- **DIRECTIONS**: Copy exactly the line containing "by phospho-N-acetylmuramoyl-pentapeptide-transferase: mraY." and all lines after it, through the last line of the material below; omit everything before it.

#####

beta-D-Fructose 6-phosphate <=> alpha-D-Glucose 6-phosphate. alpha-D-Glucose 6-phosphate <=> beta-D-Fructose 6-phosphate (R02740, EC 5.3.1.9). Catalysed by glucose-6-phosphate isomerase: pgi.
2-Deoxy-D-ribose 5-phosphate <=> Deoxyribose. 2-Deoxy-D-ribose 5-phosphate + ADP <=> Deoxyribose + ATP (R02750, EC 2.7.1.15). Catalysed by ribokinase: rbsK.
3-Oxoacyl-[acyl-carrier protein] <=> (3R)-3-Hydroxyacyl-[acyl-carrier protein]. (3R)-3-Hydroxyacyl-[acyl-carrier protein] + NADP+ <=> 3-Oxoacyl-[acyl-carrier protein] + NADPH + H+ (R02767, EC 1.1.1.100). Catalysed by 3-oxoacyl-[acyl-carrier protein] reductase: HU749_002300, fabG, HU749_004330, HU749_011975, HU749_012490, HU749_012495, HU749_015695, HU749_016685, HU749_020870, HU749_023120.
(3R)-3-Hydroxyacyl-[acyl-carrier protein] <=> trans-2,3-Dehydroacyl-[acyl-carrier protein]. (3R)-3-Hydroxyacyl-[acyl-carrier protein] <=> trans-2,3-Dehydroacyl-[acyl-carrier protein] + H2O (R10208, EC 4.2.1.59). Catalysed by 3-hydroxyacyl-[acyl-carrier protein] dehydratase / trans-2-decenoyl-[acyl-carrier protein] isomerase: fabA; 3-hydroxyacyl-[acyl-carrier-protein] dehydratase: fabZ.
UDP-N-acetylmuramoyl-L-alanine <=> UDP-N-acetylmuramoyl-L-alanyl-D-glutamate. ATP + UDP-N-acetylmuramoyl-L-alanine + D-Glutamate <=> ADP + Orthophosphate + UDP-N-acetylmuramoyl-L-alanyl-D-glutamate (R02783, EC 6.3.2.9). Catalysed by UDP-N-acetylmuramoylalanine--D-glutamate ligase: murD (HU749_024315).
UDP-N-acetylmuramoyl-L-alanyl-gamma-D-glutamyl-L-lysine <=> UDPMurNAc(oyl-L-Ala-D-gamma-Glu-L-Lys-D-Ala-D-Ala). ATP + UDP-N-acetylmuramoyl-L-alanyl-gamma-D-glutamyl-L-lysine + D-Alanyl-D-alanine <=> ADP + Orthophosphate + UDPMurNAc(oyl-L-Ala-D-gamma-Glu-L-Lys-D-Ala-D-Ala) (R04573, EC 6.3.2.10). Catalysed by UDP-N-acetylmuramoyl-tripeptide--D-alanyl-D-alanine ligase: HU749_024325.
UDPMurNAc(oyl-L-Ala-D-gamma-Glu-L-Lys-D-Ala-D-Ala) <=> MurAc(oyl-L-Ala-D-gamma-Glu-L-Lys-D-Ala-D-Ala)-diphospho-undecaprenol. UDPMurNAc(oyl-L-Ala-D-gamma-Glu-L-Lys-D-Ala-D-Ala) + di-trans,poly-cis-Undecaprenyl phosphate <=> UMP + MurAc(oyl-L-Ala-D-gamma-Glu-L-Lys-D-Ala-D-Ala)-diphospho-undecaprenol (R05629, EC 2.7.8.13). Catalysed by phospho-N-acetylmuramoyl-pentapeptide-transferase: mraY.
MurAc(oyl-L-Ala-D-gamma-Glu-L-Lys-D-Ala-D-Ala)-diphospho-undecaprenol <=> Undecaprenyl-diphospho-N-acetylmuramoyl-(N-acetylglucosamine)-L-alanyl-gamma-D-glutamyl-L-lysyl-D-alanyl-D-alanine. MurAc(oyl-L-Ala-D-gamma-Glu-L-Lys-D-Ala-D-Ala)-diphospho-undecaprenol + UDP-N-acetyl-alpha-D-glucosamine <=> Undecaprenyl-diphospho-N-acetylmuramoyl-(N-acetylglucosamine)-L-alanyl-gamma-D-glutamyl-L-lysyl-D-alanyl-D-alanine + UDP (R05662, EC 2.4.1.227). Catalysed by UDP-N-acetylglucosamine--N-acetylmuramyl-(pentapeptide) pyrophosphoryl-undecaprenol N-acetylglucosamine transferase: murG.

#####

- **COMPLETED TASK**:
UDPMurNAc(oyl-L-Ala-D-gamma-Glu-L-Lys-D-Ala-D-Ala) <=> MurAc(oyl-L-Ala-D-gamma-Glu-L-Lys-D-Ala-D-Ala)-diphospho-undecaprenol. UDPMurNAc(oyl-L-Ala-D-gamma-Glu-L-Lys-D-Ala-D-Ala) + di-trans,poly-cis-Undecaprenyl phosphate <=> UMP + MurAc(oyl-L-Ala-D-gamma-Glu-L-Lys-D-Ala-D-Ala)-diphospho-undecaprenol (R05629, EC 2.7.8.13). Catalysed by phospho-N-acetylmuramoyl-pentapeptide-transferase: mraY.
MurAc(oyl-L-Ala-D-gamma-Glu-L-Lys-D-Ala-D-Ala)-diphospho-undecaprenol <=> Undecaprenyl-diphospho-N-acetylmuramoyl-(N-acetylglucosamine)-L-alanyl-gamma-D-glutamyl-L-lysyl-D-alanyl-D-alanine. MurAc(oyl-L-Ala-D-gamma-Glu-L-Lys-D-Ala-D-Ala)-diphospho-undecaprenol + UDP-N-acetyl-alpha-D-glucosamine <=> Undecaprenyl-diphospho-N-acetylmuramoyl-(N-acetylglucosamine)-L-alanyl-gamma-D-glutamyl-L-lysyl-D-alanyl-D-alanine + UDP (R05662, EC 2.4.1.227). Catalysed by UDP-N-acetylglucosamine--N-acetylmuramyl-(pentapeptide) pyrophosphoryl-undecaprenol N-acetylglucosamine transferase: murG.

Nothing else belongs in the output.